▸ Your goal:
Take the entries below and print only the lines from the one with "5 6 7 8 Tetrahydrofolate + S_Aminomethyldihydrolipoylprotein" through the one with "Inorganic Ion Transport", exactly as they stand, both ends included.

○ ○ ○

One subsystem of Model Exported from COBRA Toolbox (Ampholyt/ppa-yli-comparison), a genome-scale metabolic model of Yarrowia lipolytica CLIB122: 20 reactions and 16 genes.

1. alanine glyoxylate transaminase
   L_Alanine + Glyoxylate <-> Pyruvate + Glycine  (cytoplasm)
   Genes: COBRAProtein419 [YALI0E16643g]

2. glycine hydroxymethyltransferase reversible, EC 2.1.2.1
   5 6 7 8 Tetrahydrofolate + L_Serine <-> H2O + Glycine + 5 10 Methylenetetrahydrofolate  (cytoplasm)
   Genes: COBRAProtein322 [YALI0D22484g] and COBRAProtein416 [YALI0E16346g]

3. Glycyl tRNA synthetase, EC 6.1.1.14
   ATP + Glycine + tRNA Gly -> AMP + Diphosphate + Glycyl tRNA Gly  (cytoplasm)
   Genes: COBRAProtein404 [YALI0E14597g]

4. homoserine dehydrogenase NADP irreversible
   H + Nicotinamide adenine dinucleotide phosphate reduced + L Aspartate 4 semialdehyde -> NADP+ + L_Homoserine  (cytoplasm)
   Genes: COBRAProtein235 [YALI0D01089g]

5. homoserine kinase, EC 2.7.1.39
   ATP + L_Homoserine -> H + ADP + O Phospho L homoserine  (cytoplasm)
   Genes: COBRAProtein570 [YALI0F13453g]

6. phosphoglycerate dehydrogenase, EC 1.1.1.95
   NAD+ + 3 Phospho D glycerate -> H + Nicotinamide adenine dinucleotide reduced + 3_Phosphohydroxypyruvate  (cytoplasm)
   Genes: COBRAProtein560 [YALI0F09966g]

7. phosphoserine transaminase, EC 2.6.1.52
   L_Glutamate + 3_Phosphohydroxypyruvate -> 2_Oxoglutarate + O Phospho L serine  (cytoplasm)
   Genes: COBRAProtein541 [YALI0F06468g]

8. phosphoserine phosphatase L serine, EC 3.1.3.3
   H2O + O Phospho L serine -> Phosphate + L_Serine  (cytoplasm)
   Genes: COBRAProtein139 [YALI0B20438g]

9. cystathionine beta synthase, EC 4.2.1.22
   L_Homocysteine + L_Serine -> H2O + L_Cystathionine  (cytoplasm)
   Genes: COBRAProtein291 [YALI0D15268g]

10. L serine deaminase, EC 4.3.1.15, 4.3.1.17, 4.3.1.19
   L_Serine -> Pyruvate + Ammonium  (cytoplasm)
   Genes: COBRAProtein386 [YALI0E10307g]

11. Seryl tRNA synthetase, EC 6.1.1.11
   ATP + L_Serine + tRNA Ser -> AMP + Diphosphate + L Seryl tRNA Ser  (cytoplasm)
   Genes: COBRAProtein76 [YALI0B05918g] or COBRAProtein519 [YALI0F02629g]

12. glycine hydroxymethyltransferase reversible mitochondrial, EC 2.1.2.1
   5 6 7 8 Tetrahydrofolate + L_Serine <-> H2O + Glycine + 5 10 Methylenetetrahydrofolate  (mitochondrion)
   Genes: COBRAProtein322 [YALI0D22484g] and COBRAProtein416 [YALI0E16346g]

13. glycine cleavage complex lipoamide mitochondrial, EC 1.4.4.2
   H + Lipoamide + Glycine <-> CO2 + S_aminomethyldihydrolipoamide  (mitochondrion)
   Genes: COBRAProtein19 [YALI0A09856g]

14. glycine cleavage system lipoamide irreversible mitochondrial, EC 2.1.2.10
   S_aminomethyldihydrolipoamide + 5 6 7 8 Tetrahydrofolate -> Dihydrolipoamide + 5 10 Methylenetetrahydrofolate + Ammonium  (mitochondrion)
   Genes: COBRAProtein520 [YALI0F02849g]

15. glycine cleavage complex lipoamide mitochondrial, EC 1.8.1, 1.8.1.4
   NAD+ + Dihydrolipoamide -> H + Nicotinamide adenine dinucleotide reduced + Lipoamide  (mitochondrion)
   Genes: COBRAProtein315 [YALI0D20768g]

16. glycine cleavage complex lipoylprotein mitochondrial, EC 1.4.4.2
   H + Glycine + Lipoylprotein <-> CO2 + S_Aminomethyldihydrolipoylprotein  (mitochondrion)
   Genes: COBRAProtein19 [YALI0A09856g]

17. glycine cleavage complex lipoylprotein irreversible mitochondrial, EC 2.1.2.10
   5 6 7 8 Tetrahydrofolate + S_Aminomethyldihydrolipoylprotein -> 5 10 Methylenetetrahydrofolate + Ammonium + Dihydrolipolprotein  (mitochondrion)
   Genes: COBRAProtein520 [YALI0F02849g]

18. glycine cleavage complex lipoylprotein mitochondrial, EC 1.8.1.4
   NAD+ + Dihydrolipolprotein <-> H + Nicotinamide adenine dinucleotide reduced + Lipoylprotein  (mitochondrion)
   Genes: COBRAProtein315 [YALI0D20768g]

19. glycine cleavage system mitochondrial, EC 1.4.4.2, 1.8.1.4, 2.1.2.10
   NAD+ + Glycine + 5 6 7 8 Tetrahydrofolate -> Nicotinamide adenine dinucleotide reduced + CO2 + 5 10 Methylenetetrahydrofolate + Ammonium  (mitochondrion)
   Genes: COBRAProtein520 [YALI0F02849g]

20. homoserine dehydrogenase NADH irreversible, EC 1.1.1.3
   H + L Aspartate 4 semialdehyde + Nicotinamide adenine dinucleotide reduced -> NAD+ + L_Homoserine  (cytoplasm)
   Genes: COBRAProtein235 [YALI0D01089g]

Subsystem: Glycine and Serine Metabolism
Inorganic Ion Transport and Metabolism in an organism or community that the file does not name
Subsystem of salb_target_model_sco (kaist-sbml/gem), a genome-scale metabolic model of an organism or community that the file does not name. It holds 44 reactions and 130 genes.

- 2 mycothiol (reduced) + arsenate => arsenite + H2O + mycothiol (oxidized - dimer) in the cytoplasm. arsenate reductase (EC 1.20.4.1), encoded by XNR_RS23080.
- Calcium [cytoplasm] + H+ [extracellular] <=> H+ [cytoplasm] + Calcium [extracellular]. calcium (Ca+2) transport in/out via proton antiport, encoded by SCO1962.
- ATP [cytoplasm] + H2O [cytoplasm] + Cadmium [cytoplasm] => ADP [cytoplasm] + Cadmium [extracellular] + H+ [cytoplasm] + Phosphate [cytoplasm]. Cadmium (Cd+2) ABC transporter, encoded by XNR_RS04395 or XNR_RS20945 or XNR_RS01605.
- H+ [extracellular] + Cadmium [cytoplasm] <=> H+ [cytoplasm] + Cadmium [extracellular]. cadmium (Cd+2) transport in/out via proton antiport, encoded by XNR_RS09460 or XNR_RS20875 or XNR_RS09460 or XNR_RS20875.
- H+ [cytoplasm] + 2 Chloride [extracellular] => 2 Chloride [cytoplasm] + H+ [extracellular]. chloride transport out via proton antiport (2:1), encoded by SCO5964 or SCO6320.
- Ferricoelichelin [extracellular] + ATP [cytoplasm] + H2O [cytoplasm] => ADP [cytoplasm] + H+ [cytoplasm] + Ferricoelichelin [cytoplasm] + Phosphate [cytoplasm]. ferricoelichelin transport via ABC system, encoded by (XNR_RS15660 and XNR_RS02215 and XNR_RS03415 and XNR_RS28615 and XNR_RS22840 and XNR_RS04200 and XNR_RS15635 and XNR_RS12945 and XNR_RS00665 and XNR_RS02230 and XNR_RS11590 and XNR_RS02570 and XNR_RS15630 and XNR_RS22845 and XNR_RS02225 and XNR_RS04205 and XNR_RS11595 and XNR_RS02575 and XNR_RS02220 and XNR_RS22845 and XNR_RS04210 and XNR_RS02580 and XNR_RS15625 and XNR_RS11600) or (XNR_RS15630 and XNR_RS03410 and XNR_RS12950 and XNR_RS00655 and XNR_RS02220 and XNR_RS22845 and XNR_RS11595 and XNR_RS11600 and XNR_RS00660 and XNR_RS03415 and XNR_RS28615 and XNR_RS04200 and XNR_RS15635 and XNR_RS12945 and XNR_RS00665 and XNR_RS02230 and XNR_RS11590 and XNR_RS02570).
- H+ [extracellular] + Coelichelin (unloaded) [cytoplasm] => Coelichelin (unloaded) [extracellular] + H+ [cytoplasm]. coelichelin secretion, encoded by XNR_RS20920 and XNR_RS00850 and XNR_RS00830 and XNR_RS22155 and XNR_RS02560 and XNR_RS28645 and XNR_RS28640 and XNR_RS20920 and XNR_RS06875 and XNR_RS27915 and XNR_RS00855 and XNR_RS14555 and XNR_RS01720 and XNR_RS22160.
- ATP [cytoplasm] + H2O [cytoplasm] + Fe3+ [extracellular] => Phosphate [cytoplasm] + H+ [cytoplasm] + Fe3+ [cytoplasm] + ADP [cytoplasm]. iron (III) transport via ABC system (EC 3.6.3.30), encoded by XNR_RS05360 and XNR_RS17050 and XNR_RS28810 and XNR_RS25170 and XNR_RS05735 and XNR_RS26215 and XNR_RS12665 and XNR_RS19240 and XNR_RS07650 and XNR_RS08395 and XNR_RS08950 and XNR_RS01170 and XNR_RS05920 and XNR_RS12035 and XNR_RS25830 and XNR_RS20410 and XNR_RS04845 and XNR_RS03540 and XNR_RS05840 and XNR_RS09900 and XNR_RS04630 and XNR_RS19965 and XNR_RS08420 and XNR_RS02475 and XNR_RS08600 and XNR_RS06865 and SCO5924 and SCO5925.
- ATP [cytoplasm] + Ferrioxamine B [extracellular] + H2O [cytoplasm] => ADP [cytoplasm] + Ferrioxamine B [cytoplasm] + H+ [cytoplasm] + Phosphate [cytoplasm]. ferrioxamine B transport via ABC system, encoded by (XNR_RS15630 and XNR_RS03410 and XNR_RS12950 and XNR_RS00655 and XNR_RS02220 and XNR_RS22845 and XNR_RS11595 and XNR_RS11600 and XNR_RS00660 and XNR_RS03415 and XNR_RS28615 and XNR_RS04200 and XNR_RS15635 and XNR_RS12945 and XNR_RS00665 and XNR_RS02230 and XNR_RS11590 and XNR_RS02570) or SCO2780.
- ATP [cytoplasm] + H2O [cytoplasm] + Ferrioxamine E [extracellular] => ADP [cytoplasm] + H+ [cytoplasm] + Ferrioxamine E [cytoplasm] + Phosphate [cytoplasm]. ferrioxamine E transport via ABC system, encoded by SCO2780.
- magnesium [extracellular] => magnesium [cytoplasm]. magnesium (+2) transport in via diffusion, encoded by XNR_RS25575 or XNR_RS08165.
- ATP [cytoplasm] + magnesium [extracellular] + H2O [cytoplasm] => ADP [cytoplasm] + H+ [cytoplasm] + magnesium [cytoplasm] + Phosphate [cytoplasm]. Magnesium (Mg+2) ABC transporter  (uptake), encoded by XNR_RS11505 or XNR_RS13015 or XNR_RS00560.
- Mn2+ [cytoplasm] + H+ [extracellular] => H+ [cytoplasm] + Mn2+ [extracellular]. manganese (Mn+2) transport out via proton antiport, encoded by XNR_RS09460 or XNR_RS20875 or XNR_RS09460 or XNR_RS20875.
- ATP [cytoplasm] + Molybdate [extracellular] + H2O [cytoplasm] => Phosphate [cytoplasm] + H+ [cytoplasm] + Molybdate [cytoplasm] + ADP [cytoplasm]. molybdate transport via ABC system (EC 3.6.3.29), encoded by XNR_RS15350 and XNR_RS15355 and XNR_RS05360 and XNR_RS17050 and XNR_RS12665 and XNR_RS19240 and XNR_RS07650 and XNR_RS08950 and XNR_RS05920 and XNR_RS25830 and XNR_RS05840 and XNR_RS02475 and XNR_RS15355 and XNR_RS08600.
- Sodium [cytoplasm] + H+ [extracellular] => H+ [cytoplasm] + Sodium [extracellular]. sodium transport out via proton antiport, encoded by SCO1962.
- Sodium [cytoplasm] + 2 H+ [extracellular] => Sodium [extracellular] + 2 H+ [cytoplasm]. sodium proton antiporter (H:NA is 2), encoded by XNR_RS13485 or XNR_RS13485.
- Ammonium [extracellular] <=> Ammonium [cytoplasm]. ammonia reversible transport, encoded by XNR_RS06075.
- Nitric oxide [extracellular] <=> Nitric oxide [cytoplasm]. NO transport (diffusion), encoded by spontaneous.
- O2 [extracellular] <=> O2 [cytoplasm]. o2 transport via diffusion, encoded by spontaneous.
- Phosphate [extracellular] + H+ [extracellular] <=> Phosphate [cytoplasm] + H+ [cytoplasm]. phosphate reversible transport via symport, encoded by XNR_RS24640 or XNR_RS16105.
- ATP [cytoplasm] + H2O [cytoplasm] + Phosphate [extracellular] => ADP [cytoplasm] + H+ [cytoplasm] + 2 Phosphate [cytoplasm]. phosphate transport via ABC system (uptake), encoded by (XNR_RS05360 and XNR_RS17050 and XNR_RS07650 and XNR_RS05840 and XNR_RS02475 and XNR_RS16110 and XNR_RS08600 and XNR_RS16115 and XNR_RS16120 and XNR_RS16125) or SCO2428 or (XNR_RS16110 and XNR_RS16120 and SCO6816).
- H+ [extracellular] + Sulfate [extracellular] => H+ [cytoplasm] + Sulfate [cytoplasm]. sulfate transport in via proton symport, encoded by XNR_RS17580.
- Sulfate [extracellular] + ATP [cytoplasm] + H2O [cytoplasm] => ADP [cytoplasm] + H+ [cytoplasm] + Sulfate [cytoplasm] + Phosphate [cytoplasm]. sulfate transport via ABC system (EC 3.6.3.25), encoded by XNR_RS15350 and XNR_RS15355 and XNR_RS05360 and XNR_RS17050 and XNR_RS12665 and XNR_RS19240 and XNR_RS07650 and XNR_RS08950 and XNR_RS05920 and XNR_RS25830 and XNR_RS05840 and XNR_RS02475 and XNR_RS15355 and XNR_RS08600.
- ATP [cytoplasm] + tungstate [extracellular] + H2O [cytoplasm] => ADP [cytoplasm] + H+ [cytoplasm] + tungstate [cytoplasm] + Phosphate [cytoplasm]. tungstate transport via ABC system, encoded by XNR_RS15350 and XNR_RS15355 and XNR_RS05360 and XNR_RS17050 and XNR_RS12665 and XNR_RS19240 and XNR_RS07650 and XNR_RS08950 and XNR_RS05920 and XNR_RS25830 and XNR_RS05840 and XNR_RS02475 and XNR_RS15355 and XNR_RS08600.
- Co2+ [extracellular] => Co2+ [cytoplasm]. cobalt transport in via permease (no H+), encoded by XNR_RS25575 or XNR_RS08165.
- H+ [extracellular] + Co2+ [cytoplasm] => Co2+ [extracellular] + H+ [cytoplasm]. cobalt (Co+2) transport out via proton antiport, encoded by XNR_RS09460 or XNR_RS20875 or XNR_RS09460 or XNR_RS20875.
- ATP [cytoplasm] + Cu+ [cytoplasm] + H2O [cytoplasm] => ADP [cytoplasm] + Cu+ [extracellular] + H+ [cytoplasm] + Phosphate [cytoplasm]. Copper (Cu +1) ABC transporter, encoded by XNR_RS06760 or XNR_RS04395 or XNR_RS20945 or XNR_RS01605.
- Cu+ [extracellular] + H+ [cytoplasm] => Cu+ [cytoplasm] + H+ [extracellular]. copper transport in via proton antiport, no gene assigned.
- 4 Cu+ + O2 + 4 H+ => 4 Cu2+ + 2 H2O in the cytoplasm. Cuprous Oxidase (Cu+1), encoded by SCO3439 and SCO3440 and XNR_RS01575.
- ATP [cytoplasm] + Cu2+ [cytoplasm] + H2O [cytoplasm] => ADP [cytoplasm] + H+ [cytoplasm] + Cu2+ [extracellular] + Phosphate [cytoplasm]. Copper (Cu+2) ABC transporter, encoded by XNR_RS04395 or XNR_RS20945 or XNR_RS01605.
- Cu2+ [extracellular] => Cu2+ [cytoplasm]. copper transport in via permease (no H+), no gene assigned.
- H+ [extracellular] + Fe2+ [extracellular] => Fe2+ [cytoplasm] + H+ [cytoplasm]. iron (II) transport in via proton symport, encoded by XNR_RS20245.
- H+ [extracellular] + Fe2+ [cytoplasm] => Fe2+ [extracellular] + H+ [cytoplasm]. iron (Fe+2) transport out via proton antiport, encoded by XNR_RS09460 or XNR_RS20875 or XNR_RS09460 or XNR_RS20875.
- O2 + 4 H+ + 4 Fe2+ => 2 H2O + 4 Fe3+ in the cytoplasm. ferroxidase (EC 1.16.3.1), encoded by SCO3439 and SCO3440 and XNR_RS01575.
- ATP [cytoplasm] + potassium [extracellular] + H2O [cytoplasm] => ADP [cytoplasm] + H+ [cytoplasm] + potassium [cytoplasm] + Phosphate [cytoplasm]. Potassium ABC transporter (EC 3.6.3.10, 3.6.3.12), encoded by XNR_RS06765 and XNR_RS01610 and XNR_RS06760 and XNR_RS04395 and XNR_RS01615 and XNR_RS06755.
- H+ [extracellular] + potassium [cytoplasm] => potassium [extracellular] + H+ [cytoplasm]. potassium transport out via proton antiport, encoded by SCO1962.
- H+ [extracellular] + potassium [extracellular] => potassium [cytoplasm] + H+ [cytoplasm]. potassium transport in via proton symport, encoded by XNR_RS15170.
- nickel [extracellular] => nickel [cytoplasm]. nickel (+2) transport in via permease (no H+), encoded by XNR_RS25575 or XNR_RS08165.
- nickel [cytoplasm] + H+ [extracellular] => H+ [cytoplasm] + nickel [extracellular]. nickle (Ni+2) transport out via proton antiport, encoded by XNR_RS09460 or XNR_RS20875 or XNR_RS09460 or XNR_RS20875.
- ATP [cytoplasm] + H2O [cytoplasm] + nickel [extracellular] => nickel [cytoplasm] + ADP [cytoplasm] + H+ [cytoplasm] + Phosphate [cytoplasm]. nickel transport via ABC system (uptake), encoded by (XNR_RS28845 and XNR_RS28850 and XNR_RS08435 and XNR_RS06700 and XNR_RS05745 and XNR_RS05630 and XNR_RS05635 and XNR_RS28855 and XNR_RS08395 and XNR_RS08400 and XNR_RS04235 and XNR_RS08420 and XNR_RS08425 and XNR_RS28860 and XNR_RS06690 and XNR_RS05640 and XNR_RS05645) or XNR_RS11505 or XNR_RS13015 or XNR_RS00560.
- Nitrite [extracellular] + H+ [extracellular] <=> Nitrite [cytoplasm] + H+ [cytoplasm]. nitrite transport in via proton symport, reversible, encoded by SCO2959 or SCO0213.
- Nitrate [extracellular] + Nitrite [cytoplasm] => Nitrate [cytoplasm] + Nitrite [extracellular]. nitrate transport in via nitrite antiport, encoded by SCO2959 or SCO0213.
- Zinc [cytoplasm] + H+ [extracellular] => Zinc [extracellular] + H+ [cytoplasm]. zinc (Zn+2) transport out via proton antiport, encoded by XNR_RS09460 or XNR_RS20875 or XNR_RS09460 or XNR_RS20875.
- ATP [cytoplasm] + H2O [cytoplasm] + Zinc [extracellular] => Phosphate [cytoplasm] + ADP [cytoplasm] + H+ [cytoplasm] + Zinc [cytoplasm]. zinc (Zn+2) transport via ABC system (EC 3.6.3.5), encoded by (XNR_RS28460 and XNR_RS28470 and XNR_RS28475 and XNR_RS28615 and XNR_RS03920 and XNR_RS04200 and XNR_RS15635 and XNR_RS00665 and XNR_RS02230) or (XNR_RS21880 and XNR_RS21875 and XNR_RS28615 and XNR_RS21870).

○ ○ ○

▸ Answer to the exercise:
   5 6 7 8 Tetrahydrofolate + S_Aminomethyldihydrolipoylprotein -> 5 10 Methylenetetrahydrofolate + Ammonium + Dihydrolipolprotein  (mitochondrion)
   Genes: COBRAProtein520 [YALI0F02849g]

18. glycine cleavage complex lipoylprotein mitochondrial, EC 1.8.1.4
   NAD+ + Dihydrolipolprotein <-> H + Nicotinamide adenine dinucleotide reduced + Lipoylprotein  (mitochondrion)
   Genes: COBRAProtein315 [YALI0D20768g]

19. glycine cleavage system mitochondrial, EC 1.4.4.2, 1.8.1.4, 2.1.2.10
   NAD+ + Glycine + 5 6 7 8 Tetrahydrofolate -> Nicotinamide adenine dinucleotide reduced + CO2 + 5 10 Methylenetetrahydrofolate + Ammonium  (mitochondrion)
   Genes: COBRAProtein520 [YALI0F02849g]

20. homoserine dehydrogenase NADH irreversible, EC 1.1.1.3
   H + L Aspartate 4 semialdehyde + Nicotinamide adenine dinucleotide reduced -> NAD+ + L_Homoserine  (cytoplasm)
   Genes: COBRAProtein235 [YALI0D01089g]

Subsystem: Glycine and Serine Metabolism
Inorganic Ion Transport and Metabolism in an organism or community that the file does not name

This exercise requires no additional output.